Par ailleurs, l’ordonnance prévoit qu’en cas de refus d’ouverture d’un compte, les établissements de crédit devront communiquer « gratuitement et par écrit les motifs de ce refus ». Cette obligation sera passablement respectée par les banques.

Enfin, en cas d’ouverture d’un compte sur le fondement du droit au compte, les établissements bancaires ne pourront clôturer le compte que dans des ces six cas limitativement énumérés :

« 1° Le client a délibérément utilisé son compte de dépôt pour des opérations que l’organisme a des raisons de soupçonner comme poursuivant des fins illégales ; 2° Le client a fourni des informations inexactes ; 3° Le client ne répond plus aux conditions de domicile ou de résidence définies au I ; 4° Le client a ultérieurement ouvert un deuxième compte de dépôt en France qui lui permet d’utiliser les services bancaires de base ; 5° Le client a fait preuve d’incivilités répétées envers le personnel de l’établissement de crédit ; 6° L’établissement est dans l’une des situations prévues à l’article L561-8 ».

- Décret no 2016-1811 du 22 décembre 2016 relatif à l’accès à un compte de paiement assorti de prestations de base (JO, 23 déc. 2016, texte n° 21).

Il est rappelé que les services bancaires de base sont à destination des seuls bénéficiaires de la procédure de droit au compte devant la Banque de France. Le décret de 2016 a renvoyé la liste des SSB de l’article D312-5 CMF à l’article D312-5-1 CMF. Le nouvel article D312-5 CMF fixe désormais les « prestations de base » à destination de tous les détenteurs d’un compte de dépôt.

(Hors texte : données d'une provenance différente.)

negative regulation of oocyte development (GO:0060283)
Caenorhabditis elegans, WormEnrichr library GO Biological Process AutoRIF Predicted zscore

Set type: genes predicted for the term from their co-expression with genes already linked to it

Genes (200):
aap-1, abi-1, acs-13, aka-1, ani-2, asps-1, C08F8.3, C16C8.12, C27C12.3, C27D9.1, C27F2.7, C32D5.10, C49F5.6, C50B6.3, C50E3.5, cbd-1, cdc-48.1, cec-10, ced-3, cey-2, cey-3, cgh-1, chs-1, clk-2, cpb-3,
cpg-1, cpg-4, cye-1, cyp-31A2, cyp-31A3, cyp-31A5, D1044.6, daf-18, deps-1, dgtr-1, dna-2, duo-1, duo-3, egg-1, egg-2, egg-3, egg-4, egg-6, elli-1, ent-5, F02E8.4, F19B10.5, F23D12.2, F26G1.1, F31F6.1,
F31F6.2, F31F6.3, F33G12.3, F45F2.10, F52C6.3, F54D11.3, F54E12.2, F55A12.5, F56C9.6, gfat-2, gla-3, gld-3, gldi-5, glh-2, gln-5, glp-1, gls-1, gon-14, gsox-1, gyg-2, H04D03.2, H05L14.2, H31G24.3, him-1, hop-1,
hpo-40, hrde-1, hrpk-2, hxk-1, ima-1, ima-2, ints-2, K05C4.4, K09D9.12, K09E3.7, K11H3.4, K11H3.8, K12D12.5, kca-1, kin-4, klc-1, klp-19, lat-1, lex-1, lotr-1, marc-3, meg-1, memi-1, memi-2, memi-3,
mex-1, mex-5, mex-6, mip-1, mip-2, mre-11, mrp-4, msh-6, mut-7, nefr-1, nemp-1, nfx-1, nmy-2, nos-1, npp-14, npp-9, ntl-2.2, oma-2, oops-1, orc-1, par-3, parp-1, perm-1, pgap-1, picc-1,
plk-3, pold-1, polq-1, ptc-1, ptr-2, puf-11, puf-3, puf-5, puf-6, puf-7, puf-8, pup-2, R04D3.3, R06C7.2, R10H10.7, R119.1, rad-54.L, rcor-1, rde-3, rev-3, rga-3, rme-2, rmh-1, rnp-8, rrf-3,
rskn-1, rtel-1, sel-5, sep-1, set-14, sin-3, smc-6, snpc-1.2, spn-4, sqv-1, sqv-5, srgp-1, sumv-1, sun-1, syp-5, T01C3.3, T07C4.3, T11G6.5, T13F2.6, T21B10.3, T22D1.5, T24D1.3, tbc-2, tbcd-1, tdc-1,
ubxn-6, usip-1, usp-48, vha-7, W06B4.1, wago-1, wdr-20, wdr-5.3, wee-1.3, wrn-1, xnd-1, xpf-1, Y43E12A.3, Y53C12A.11, Y59A8B.21, zif-1, zim-3, zipt-7.1, ZK809.5, ZK973.1, ztf-1, ztf-20, zwl-1, zyg-11, zyg-9
Compound: CYCLOTHIAZIDE
Species: Homo sapiens
Database: DGIdb

Targets (8):
- CA2 (carbonic anhydrase 2): TTD
- FXYD2 (FXYD domain containing ion transport regulator 2): TEND, TdgClinicalTrial
- GRIA1 (glutamate ionotropic receptor AMPA type subunit 1): modulator; GuideToPharmacology
- GRIA2 (glutamate ionotropic receptor AMPA type subunit 2): modulator; GuideToPharmacology
- GRIA3 (glutamate ionotropic receptor AMPA type subunit 3): modulator; GuideToPharmacology
- GRIA4 (glutamate ionotropic receptor AMPA type subunit 4): modulator; GuideToPharmacology
- RECQL (RecQ like helicase): DTC
- SLC12A3 (solute carrier family 12 member 3): inhibitor; ChEMBL, GuideToPharmacology
Organism: Mus musculus
Source: Gene Ontology annotations
Aspect: cellular component
Evidence codes: IEA electronic annotation; NAS non-traceable author statement

Genes annotated directly (4):
- Ap5b1 (adaptor-related protein complex 5, beta 1 subunit): part of, NAS PMID:22022230
- Ap5s1 (adaptor-related protein 5 complex, sigma 1 subunit): part of, NAS PMID:22022230
- Ap5m1 (adaptor-related protein complex 5, mu 1 subunit): part of, NAS PMID:22022230
- Ap5z1 (adaptor-related protein complex 5, zeta 1 subunit): part of, NAS PMID:22022230; IEA

GO term: AP-5 adaptor complex
An AP-type membrane coat adaptor complex that in humans consists of beta5, zeta, mu5 and sigma5 subunits and is found associated with membranes in the endosomes; it is not clear whether AP-5 forms clathrin coats in vivo.
Identifier: GO:0044599
Synonyms: adaptor protein-5 adaptor complex
Parent terms: is a AP-type membrane coat adaptor complex
COMPARTMENTS Curated 2025
Organism: Homo sapiens
Source: Enrichr
Each entry lists proteins located in a subcellular compartment.

## TUBULAR ENDOSOME
Genes: SNX5, ANKRD27, VPS35, VPS26A, SNX6

## U2AF COMPLEX
Genes: ZRSR2, U2AF2, U2AF1, SF1, U2AF1L4

## U6 SNRNP
Genes: LSM8, DDX39B, LSM7, LSM2, LSM6, LSM5, LSM4, LSM3

## U7 SNRNP
Genes: LSM11, LSM10, SNRPD3, SNRPF, SNRPG, SNRPE, SNRPB

## UBIQUINONE BIOSYNTHESIS COMPLEX
Genes: COQ5, COQ4, COQ3, COQ9, COQ7, COQ6

## UBIQUITIN CONJUGATING ENZYME COMPLEX
Genes: UBE2A, UBE2V1, STUB1, UBE2B, UBE2V2, RNF40, RNF20, UBE2N

## UDP-N-ACETYLGLUCOSAMINE TRANSFERASE COMPLEX
Genes: EXT2, ALG14, ALG13, UGT3A2, UGT3A1

## UNCONVENTIONAL MYOSIN COMPLEX
Genes: MYO1E, MYL6, MYO1F, MYO6, MYO18B, DYNLL2, MYO9A, MYL6B

## UNIPLEX COMPLEX
Genes: SMDT1, MCUB, MICU3, MICU2, MICU1, MCU

## VACUOLAR PROTON-TRANSPORTING V-TYPE ATPASE, V0 DOMAIN
Genes: ATP6V0C, ATP6V0B, ATP6V0D1, ATP6V0E2, ATP6AP2, RNASEK, ATP6V0A1

## VCP-NPL4-UFD1 AAA ATPASE COMPLEX
Genes: NPLOC4, RNF125, UBXN1, VCP, FAF1, FAF2, UFD1, UBXN7

## WEIBEL-PALADE BODY
Genes: UNC13D, VWF, ECE1, CRACR2A, APOLD1

## ZONULA ADHERENS
Genes: KIFC3, JUP, SORBS1, PLEKHA7, CAMSAP3, NECTIN2, VCL

## ZYMOGEN GRANULE
Genes: TMED10, DMBT1, GP2, VAMP2, SLC30A2, TMED2, CUZD1

## ZYMOGEN GRANULE MEMBRANE
Genes: TMED10, DMBT1, GP2, VAMP2, SLC30A2, TMED2, CUZD1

- Décret n° 2018-229 du 30 mars 2018 relatif à la dématérialisation des relations contractuelles dans le secteur financier (JO, 31 mars 2018, texte n° 37).

Le décret de 2018 fixe la version actuelle des prestations de base qui comprennent

« 1° L’ouverture, la tenue et la clôture du compte ; 2° Un changement d’adresse par an ; 3° La délivrance à la demande de relevés d’identité bancaire ; 4° La domiciliation de virements bancaires ; 5° La fourniture mensuelle d’un relevé des opérations effectuées sur le compte ; 6° L’encaissement de chèques et de virements bancaires ; 7° Les paiements par prélèvements SEPA, titre interbancaire de paiement SEPA ou par virement bancaire SEPA, ce dernier pouvant être réalisé aux guichets ou à distance ; 8° Des moyens de consultation à distance du solde du compte ; 9° Les dépôts et les retraits d’espèces au guichet ou aux distributeurs automatiques de l’organisme teneur de compte ; 10° Une carte de paiement permettant notamment le paiement d’opérations sur internet et le retrait d’espèces dans l’Union européenne ».

- Décret du 2022-347 11 mars 2022.

Le décret du 2022-347 11 mars 2022 est venu modifier la procédure sans toutefois y apporter de modifications majeures.

Pour pallier aux carences des établissements bancaires, le demandeur n’a plus à attendre une réponse de la banque. L’absence de réponse sous quinzaine à une demande d’ouverture de compte vaut refus implicite qui ouvre droit, pour le demandeur, à la saisine de la Banque de France.